■ **Assignment**: Every record must be copied out exactly.

■ **Data extract**:

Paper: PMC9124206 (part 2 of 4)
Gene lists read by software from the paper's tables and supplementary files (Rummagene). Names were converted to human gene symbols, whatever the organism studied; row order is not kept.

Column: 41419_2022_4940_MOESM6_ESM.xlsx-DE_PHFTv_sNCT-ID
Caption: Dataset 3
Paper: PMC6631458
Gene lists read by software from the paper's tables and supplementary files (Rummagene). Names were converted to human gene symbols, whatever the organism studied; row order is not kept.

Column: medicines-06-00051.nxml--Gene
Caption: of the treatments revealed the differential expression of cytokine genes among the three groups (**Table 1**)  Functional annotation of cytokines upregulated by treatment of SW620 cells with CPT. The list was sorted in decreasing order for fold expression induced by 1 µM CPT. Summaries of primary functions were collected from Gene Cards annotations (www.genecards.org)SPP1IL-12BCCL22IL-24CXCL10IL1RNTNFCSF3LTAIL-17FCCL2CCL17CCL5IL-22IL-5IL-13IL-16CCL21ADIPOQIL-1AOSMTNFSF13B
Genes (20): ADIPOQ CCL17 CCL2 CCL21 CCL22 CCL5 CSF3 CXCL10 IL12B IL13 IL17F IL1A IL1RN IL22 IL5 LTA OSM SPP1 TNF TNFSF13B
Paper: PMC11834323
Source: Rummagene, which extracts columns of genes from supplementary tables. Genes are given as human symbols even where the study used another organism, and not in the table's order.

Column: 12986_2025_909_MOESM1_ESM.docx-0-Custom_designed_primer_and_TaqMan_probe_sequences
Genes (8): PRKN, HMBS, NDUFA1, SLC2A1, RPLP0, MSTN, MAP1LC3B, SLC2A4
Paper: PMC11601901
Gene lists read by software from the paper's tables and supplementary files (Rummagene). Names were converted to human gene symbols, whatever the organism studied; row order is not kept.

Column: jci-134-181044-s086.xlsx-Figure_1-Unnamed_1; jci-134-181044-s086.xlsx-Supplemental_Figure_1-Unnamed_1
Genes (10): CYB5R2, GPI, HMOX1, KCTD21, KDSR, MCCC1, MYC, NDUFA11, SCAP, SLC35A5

■ **Finished task**:
Paper: PMC9124206 (part 2 of 4)
Gene lists read by software from the paper's tables and supplementary files (Rummagene). Names were converted to human gene symbols, whatever the organism studied; row order is not kept.

Column: 41419_2022_4940_MOESM6_ESM.xlsx-DE_PHFTv_sNCT-ID
Caption: Dataset 3
Paper: PMC6631458
Gene lists read by software from the paper's tables and supplementary files (Rummagene). Names were converted to human gene symbols, whatever the organism studied; row order is not kept.

Column: medicines-06-00051.nxml--Gene
Caption: of the treatments revealed the differential expression of cytokine genes among the three groups (**Table 1**)  Functional annotation of cytokines upregulated by treatment of SW620 cells with CPT. The list was sorted in decreasing order for fold expression induced by 1 µM CPT. Summaries of primary functions were collected from Gene Cards annotations (www.genecards.org)SPP1IL-12BCCL22IL-24CXCL10IL1RNTNFCSF3LTAIL-17FCCL2CCL17CCL5IL-22IL-5IL-13IL-16CCL21ADIPOQIL-1AOSMTNFSF13B
Genes (20): ADIPOQ CCL17 CCL2 CCL21 CCL22 CCL5 CSF3 CXCL10 IL12B IL13 IL17F IL1A IL1RN IL22 IL5 LTA OSM SPP1 TNF TNFSF13B
Paper: PMC11834323
Source: Rummagene, which extracts columns of genes from supplementary tables. Genes are given as human symbols even where the study used another organism, and not in the table's order.

Column: 12986_2025_909_MOESM1_ESM.docx-0-Custom_designed_primer_and_TaqMan_probe_sequences
Genes (8): PRKN, HMBS, NDUFA1, SLC2A1, RPLP0, MSTN, MAP1LC3B, SLC2A4
Paper: PMC11601901
Gene lists read by software from the paper's tables and supplementary files (Rummagene). Names were converted to human gene symbols, whatever the organism studied; row order is not kept.

Column: jci-134-181044-s086.xlsx-Figure_1-Unnamed_1; jci-134-181044-s086.xlsx-Supplemental_Figure_1-Unnamed_1
Genes (10): CYB5R2, GPI, HMOX1, KCTD21, KDSR, MCCC1, MYC, NDUFA11, SCAP, SLC35A5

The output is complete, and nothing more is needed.